### INSTRUCTIONS TO FOLLOW
In the listing that follows, the lines starting at the one containing "- FER (FER tyrosine kinase): involved in, IEA" and ending at the one containing "Homo sapiens, Harmonizome" are to be returned exactly, both boundary lines included, and no others.

+++ DATA SUPPLIED +++

Organism: Homo sapiens
Source: ChEA3 tissue library, lung
Content: genes co-expressed with the factor in samples of this tissue

Co-expressed genes (300):
PGBD4, TRIM72, ZNF333, CNR2, SUZ12P1, ZNF527, ZNF268, ANKS1B, GPLD1, DPP6, FBXO48, KCNMB1, PTGIR, TRIM41, KCNJ3, RHD, SULT1A1, CRPPA, LRRC37A, PCSK6, ZNF546, LLNLF-187D8.1, USP49, COL19A1, RP11-473P24.2,
AP1M1, ERCC4, HMGN1P14, ZNF578, HAUS5, PDE11A, ZNF891, KLLN, RP11-113I24.1, EFR3B, TIMM50, DR1, ZSWIM1, BCDIN3D, ZDHHC15, MTHFD2P1, MOGAT3, TNFRSF13C, PRLHR, TUBGCP4, RP5-994D16.11, ZNF570, CPEB1, MARVELD3, AC000367.1,
HOMER2, ZNF483, NPFFR1, SCUBE1, ACVR2A, GPATCH2, TCEANC2, LGI1, STXBP4, RRN3P3, U2AF1L4, TTC7B, SERAC1, RP11-43P5.1, RP11-354K4.1, MYOG, GRM3, GPR85, ACVR2B, SEPTIN14, RSRC1, SLITRK5, CTD-2369P2.10, PCDHB1, SLC4A1,
SLC25A45, GPALPP1, FAM234B, FGF18, DNASE1, ICA1L, SLC36A2, SYT14, DCUN1D3, FGF8, XKR4, KIAA1210, AC073055.2, RP11-111M22.2, EFCAB11, NR6A1, OSBPL6, ZNF557, CELF4, FAM110B, STK31, GRIN2B, CACNG2, ZNF100, GRIN2A,
ZNF383, CACNA1E, NKAP, ZNF70, RP11-484L7.1, RP11-93O17.2, THRB, SPATA17, AMER3, ZNF320, CADPS, A1BG, ZNF200, ZNF26, INTS6, PDGFA, RP11-381O7.3, CNKSR2, PAX5, ZNF969P, CDKL1, ARID3A, DAAM1, FBXL17, TIAL1,
GPR35, CEP41, PDZD7, SLC26A4, KLHL30, SPMIP5, PPIL6, CDH8, ABRAXAS1, MEIOC, TIPE1, ZNF506, KSR2, PAK3, ALG14, CAMK2B, ANKS4B, CRX, NOX5, DMAC2L, CNGB1, SLC30A7, RP11-503N18.5, ENPP1, RNASE10,
C3orf70, ZYG11A, EMX2, MYH7B, ZNF284, RPGRIP1, RAD51C, PIAS2, TPTEP1, ACSF3, KXD1, CYCSP35, HNRNPA1P40, PCDH9, SLC60A2P1, SCLY, ANKRD18DP, SRGAP2B, SV2C, ZNF419, WNT3, RP11-17M15.2, C10orf67, MDGA2, LANCL3,
RP1-274L7.4, EML6, RNF150, TTC39C, BAG4, DNAL1, LRRC7, KIF6, SRCIN1, DPF3, SLC2A4, TRIM45, CHST5, TRPM4, FEM1A, PPARA, CPN2, RBM22P2, TCEANC, ZNF66, ZNF652, ZNF19, OR7D2, ZNF556, LINC00680,
TBC1D3B, SLC25A48, CCNC, ATP1B2, CFAP107, SLC24A4, MIA2, SENP2, MEMO1, HNRNPA1P54, KRTAP5-11, OPRD1, PCNX2, LRTM3, NANOG, MRPS17P1, RPGRIP1L, DAW1, TOX4, GTF2IP13, RNASEH2B, NEUROD1, NMD3, CHST6, CFAP92,
FAM90A2P, DMC1, ZNF280B, SRGAP1, FAR2P1, ASAP1, DRC8, PRKN, KIN, AC008132.13, RGSL1, MS4A4E, CSMD1, MIR1915HG, ABHD12B, ATP6V0A2, AHDC1, COMMD4, ACYP2, RP11-726G1.1, FADS3, ZNF321P, RBFOX3, CICP27, FAM153B,
SLC16A10, GPR137C, BTBD9, ZNHIT1, PPM1N, GPR83, ZNF414, RGS9, RP11-451G4.2, SETMAR, ADNP, DLGAP2, OR7E94P, ABCC13, ZNF426, FMR1, ZNF793, RPL3L, ABC7-42418200C9.1, HRG, RAB30, MYOM3, AC083899.1, CCDC148, TPH2,
MIGA1, SMG1P7, POLR1HASP, ANKLE1, PLD5, SHOX, SLX4, RP11-334E6.2, TAF8, HSP90AB7P, SDC3, BAP1, PSPN, ADH6, MMS22L, FPGT-TNNI3K, TAT, SFXN5, USF1, PCDHGA10, RP11-307A17.2, DDX25, H2BC26, METTL16, WHAMMP3

Transcription factor: ZNF778 (zinc finger protein 778)
GO term: diapedesis
Species: Bos taurus
Database: Gene Ontology annotations
Description: The passage of a leukocyte between the tight junctions of endothelial cells lining blood vessels, typically the fourth and final step of cellular extravasation.
Identifier: GO:0050904
Parent terms: is a leukocyte migration; part of cellular extravasation
Aspect: biological process
Evidence codes: IEA electronic annotation

Genes annotated directly (2):
- FER (FER tyrosine kinase): involved in, IEA
- PECAM1 (platelet and endothelial cell adhesion molecule 1): involved in, IEA
MRE11A
Homo sapiens, Harmonizome dataset NURSA Protein-Protein Interactions

MRE11 meiotic recombination 11 homolog A (S. cerevisiae). This gene encodes a nuclear protein involved in homologous recombination, telomere length maintenance, and DNA double-strand break repair. By itself, the protein has 3' to 5' exonuclease activity and endonuclease activity. The protein forms a complex with the RAD50 homolog; this complex is required for nonhomologous joining of DNA ends and possesses increased single-stranded DNA endonuclease and 3' to 5' exonuclease activities. In conjunction with a DNA ligase, this protein promotes the joining of noncomplementary ends in vitro using short homologies near the ends of the DNA fragments. This gene has a pseudogene on chromosome 3. Alternative splicing of this gene results in two transcript variants encoding different isoforms. [provided by RefSeq, Jul 2008] (NCBI Entrez Gene Database, 4361)

Link: http://www.ncbi.nlm.nih.gov/gene/4361
Set type: interacting protein
Association: protein-protein associations by co-occurrence of proteins in complexes recovered using IP-MS
Measurement: protein complex by immuno-precipitation followed by mass spectrometry

Genes (2):
RAD50 NBN
Organism: Homo sapiens
Source: miEAA, miRTarBase mature

microRNAs (14):
- hsa-miR-1224-3p
- hsa-miR-1252-5p
- hsa-miR-1271-5p
- hsa-miR-150-5p
- hsa-miR-183-5p
- hsa-miR-3622b-5p
- hsa-miR-378a-5p
- hsa-miR-4454
- hsa-miR-4795-5p
- hsa-miR-505-3p
- hsa-miR-6778-3p
- hsa-miR-6790-3p
- hsa-miR-6821-3p
- hsa-miR-96-5p

microRNA set: CWC25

+++

### RESPONSE TO THIS TASK
- FER (FER tyrosine kinase): involved in, IEA
- PECAM1 (platelet and endothelial cell adhesion molecule 1): involved in, IEA
MRE11A
Homo sapiens, Harmonizome dataset NURSA Protein-Protein Interactions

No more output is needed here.